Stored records
* * * * * * * * *

PC(18:0/22:5(4Z,7Z,10Z,13Z,16Z))
Homo sapiens, Harmonizome dataset HMDB Metabolites of Enzymes

Link: http://www.hmdb.ca/metabolites/HMDB08055
Set type: metabolite
Association: protein-metabolite associations by manual literature curation
Measurement: association by literature curation

Genes (77):
ATP8B1, PLA2G12B, PITPNM1, PCYT1B, ATP10D, LYPLA2, ATP8A2, PTDSS1, PLA2G4B, ABCB4, ARFGAP1, BDH1, PITPNM3, PLA2G2D, MOGAT2, PLA2G12A, PLA2G4A, PLA2G15, LYPLA1, SGMS2, ATP10A, PLA2G6, SCGB1A1, PNPLA6, PITPNM2,
PLA2G2A, ATP8B2, PLA2G4E, CEPT1, PLB1, PCYT1A, CLC, PLD1, PLSCR5, PLA2G2E, PLSCR2, LRAT, PITPNA, LPCAT2, PLD6, PLD2, PLA2G4F, PCTP, ATP11B, PEMT, PLA2G3, PLA2G10, ATP10B, PLCD3, ATP8B3,
PLA2G1B, APOA5, CHKA, SGMS1, PLSCR4, PLSCR3, PLA2G4C, LPCAT3, PLTP, PLSCR1, ATP8B4, LPCAT1, LCAT, CHPT1, PEBP4, PLA2G2C, PITPNB, PEBP1, PLA2G4D, ATP11A, PLA2G5, ATP9A, PLD3, PLD4, PLA2G2F,
ATP8A1, ATP11C
Downward slant of palpebral fissure
Homo sapiens, Enrichr library DisGeNET

Set type: genes associated with a disease
Resource: https://www.disgenet.org

Genes (221):
RIN2, SOS1, ADAMTS2, POLR1A, CDH11, IGBP1, DPH1, FOXP1, FHL1, AMMECR1, FGD1, COL11A1, DYNC1H1, RPS19, CHRNG, MASP1, EZH2, NALCN, FBXL4, UMPS, MED12, FAM20C, SETBP1, RNU4ATAC, MAP2K1,
RPS6KA3, PHOX2B, A2ML1, STAC3, MAPRE2, NRAS, ESCO2, SPECC1L, OFD1, VPS13B, WNT5A, ADNP, RNF135, RAB3GAP2, SZT2, SNAP29, ORC6, SYNGAP1, ACTG1, PPP2R5D, PYCR2, BDNF, LRP2, RASA2, ATP6V1E1,
MVK, COLEC11, FLI1, KRAS, SH3PXD2B, PTEN, TMEM237, TNNI2, SKI, SIN3A, MTOR, HRAS, HERC1, CHST3, PRRX1, DPM1, ZBTB20, NOTCH3, FGFR3, PYCR1, KMT2A, HBA1, ALDH6A1, OTUD6B, TCOF1,
LRP4, CTNND2, TPM2, NFIX, TNNT3, RAI1, C12orf57, KIFBP, RERE, TMCO1, SLC2A10, RET, AKT1, LETM1, KAT6B, ACSL4, SMOC1, SOX5, WASHC5, APC, ACTB, KIF7, SEC24D, FLNA, MED25,
ZNF148, MECP2, COLEC10, SKIC3, CEP152, SON, NF1, ATP6V0A2, TBX1, PTCH1, PAX3, POLR1D, PACS1, CPAP, EBP, AP4E1, ATR, TBR1, DSE, ZMPSTE24, CUL4B, PDGFRB, CHD7, SF3B4, B3GAT3,
EFTUD2, SEMA5A, PPP1CB, TFAP2B, RBBP8, HNRNPK, ABAT, NOTCH2, SC5D, RIT1, YWHAE, CCDC22, DVL1, ROR2, TSR2, MAP2K2, SOS2, GDNF, EBF3, EDN3, KCNE5, SMC1A, MYMK, AMPD2, LMNA,
SEMA3E, BMP2, MYH3, CENPE, BGN, NAA10, GPC4, CWC27, NSD2, MAN1B1, PTPN11, KIF11, COL11A2, MAP3K7, EFEMP2, FGFR1, MGAT2, COL1A1, EEF1A2, FGF10, RECQL4, SATB2, KPTN, PIK3CA, LZTR1,
FGF3, GLI3, RRAS, TRAIP, EP300, NECTIN1, NSD1, GJA1, PPP2R1A, HBA2, PCNT, AHDC1, SETD2, FIBP, FGFR2, CHST14, SLC39A13, CBL, CREBBP, PEX3, ASCL1, DHODH, RPS28, NELFA, GSC,
PLK4, EFNB1, PAFAH1B1, SPRED1, BCL11A, TRIO, FOXG1, RAF1, FLCN, ATP6V1A, BRPF1, GPC3, APC2, BRAF, ATRIP, AUTS2, DYNC2LI1, ARID1B, ASPH, POLR1C, FBN1
# PD227684

Organism: Homo sapiens
Source: Probes & Drugs

Targets (7):
- KMT2A (lysine methyltransferase 2A): biochemical pActivity 4.65
- FFP: biochemical pActivity 5.45
- MEN1 (menin 1): biochemical pActivity 4.65
- FBXO3 (F-box protein 3): biochemical pActivity 4.9
- RORC (RAR related orphan receptor C): biochemical pActivity 4.75
- RAB9A (RAB9A, member RAS oncogene family): biochemical pActivity 5.35
- NPC1 (NPC intracellular cholesterol transporter 1): biochemical pActivity 5.5
Organism: Mus musculus
Source: miEAA, miRWalk GO mature

microRNAs (1):
mmu-miR-30e-5p

microRNA set: GO0008553 hydrogen exporting atpase activity phosphorylative mechanism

* * * * * * * * *

- Assignment:
Every entry that appears above should be duplicated exactly.

- Solution below:
PC(18:0/22:5(4Z,7Z,10Z,13Z,16Z))
Homo sapiens, Harmonizome dataset HMDB Metabolites of Enzymes

Link: http://www.hmdb.ca/metabolites/HMDB08055
Set type: metabolite
Association: protein-metabolite associations by manual literature curation
Measurement: association by literature curation

Genes (77):
ATP8B1, PLA2G12B, PITPNM1, PCYT1B, ATP10D, LYPLA2, ATP8A2, PTDSS1, PLA2G4B, ABCB4, ARFGAP1, BDH1, PITPNM3, PLA2G2D, MOGAT2, PLA2G12A, PLA2G4A, PLA2G15, LYPLA1, SGMS2, ATP10A, PLA2G6, SCGB1A1, PNPLA6, PITPNM2,
PLA2G2A, ATP8B2, PLA2G4E, CEPT1, PLB1, PCYT1A, CLC, PLD1, PLSCR5, PLA2G2E, PLSCR2, LRAT, PITPNA, LPCAT2, PLD6, PLD2, PLA2G4F, PCTP, ATP11B, PEMT, PLA2G3, PLA2G10, ATP10B, PLCD3, ATP8B3,
PLA2G1B, APOA5, CHKA, SGMS1, PLSCR4, PLSCR3, PLA2G4C, LPCAT3, PLTP, PLSCR1, ATP8B4, LPCAT1, LCAT, CHPT1, PEBP4, PLA2G2C, PITPNB, PEBP1, PLA2G4D, ATP11A, PLA2G5, ATP9A, PLD3, PLD4, PLA2G2F,
ATP8A1, ATP11C
Downward slant of palpebral fissure
Homo sapiens, Enrichr library DisGeNET

Set type: genes associated with a disease
Resource: https://www.disgenet.org

Genes (221):
RIN2, SOS1, ADAMTS2, POLR1A, CDH11, IGBP1, DPH1, FOXP1, FHL1, AMMECR1, FGD1, COL11A1, DYNC1H1, RPS19, CHRNG, MASP1, EZH2, NALCN, FBXL4, UMPS, MED12, FAM20C, SETBP1, RNU4ATAC, MAP2K1,
RPS6KA3, PHOX2B, A2ML1, STAC3, MAPRE2, NRAS, ESCO2, SPECC1L, OFD1, VPS13B, WNT5A, ADNP, RNF135, RAB3GAP2, SZT2, SNAP29, ORC6, SYNGAP1, ACTG1, PPP2R5D, PYCR2, BDNF, LRP2, RASA2, ATP6V1E1,
MVK, COLEC11, FLI1, KRAS, SH3PXD2B, PTEN, TMEM237, TNNI2, SKI, SIN3A, MTOR, HRAS, HERC1, CHST3, PRRX1, DPM1, ZBTB20, NOTCH3, FGFR3, PYCR1, KMT2A, HBA1, ALDH6A1, OTUD6B, TCOF1,
LRP4, CTNND2, TPM2, NFIX, TNNT3, RAI1, C12orf57, KIFBP, RERE, TMCO1, SLC2A10, RET, AKT1, LETM1, KAT6B, ACSL4, SMOC1, SOX5, WASHC5, APC, ACTB, KIF7, SEC24D, FLNA, MED25,
ZNF148, MECP2, COLEC10, SKIC3, CEP152, SON, NF1, ATP6V0A2, TBX1, PTCH1, PAX3, POLR1D, PACS1, CPAP, EBP, AP4E1, ATR, TBR1, DSE, ZMPSTE24, CUL4B, PDGFRB, CHD7, SF3B4, B3GAT3,
EFTUD2, SEMA5A, PPP1CB, TFAP2B, RBBP8, HNRNPK, ABAT, NOTCH2, SC5D, RIT1, YWHAE, CCDC22, DVL1, ROR2, TSR2, MAP2K2, SOS2, GDNF, EBF3, EDN3, KCNE5, SMC1A, MYMK, AMPD2, LMNA,
SEMA3E, BMP2, MYH3, CENPE, BGN, NAA10, GPC4, CWC27, NSD2, MAN1B1, PTPN11, KIF11, COL11A2, MAP3K7, EFEMP2, FGFR1, MGAT2, COL1A1, EEF1A2, FGF10, RECQL4, SATB2, KPTN, PIK3CA, LZTR1,
FGF3, GLI3, RRAS, TRAIP, EP300, NECTIN1, NSD1, GJA1, PPP2R1A, HBA2, PCNT, AHDC1, SETD2, FIBP, FGFR2, CHST14, SLC39A13, CBL, CREBBP, PEX3, ASCL1, DHODH, RPS28, NELFA, GSC,
PLK4, EFNB1, PAFAH1B1, SPRED1, BCL11A, TRIO, FOXG1, RAF1, FLCN, ATP6V1A, BRPF1, GPC3, APC2, BRAF, ATRIP, AUTS2, DYNC2LI1, ARID1B, ASPH, POLR1C, FBN1
# PD227684

Organism: Homo sapiens
Source: Probes & Drugs

Targets (7):
- KMT2A (lysine methyltransferase 2A): biochemical pActivity 4.65
- FFP: biochemical pActivity 5.45
- MEN1 (menin 1): biochemical pActivity 4.65
- FBXO3 (F-box protein 3): biochemical pActivity 4.9
- RORC (RAR related orphan receptor C): biochemical pActivity 4.75
- RAB9A (RAB9A, member RAS oncogene family): biochemical pActivity 5.35
- NPC1 (NPC intracellular cholesterol transporter 1): biochemical pActivity 5.5
Organism: Mus musculus
Source: miEAA, miRWalk GO mature

microRNAs (1):
mmu-miR-30e-5p

microRNA set: GO0008553 hydrogen exporting atpase activity phosphorylative mechanism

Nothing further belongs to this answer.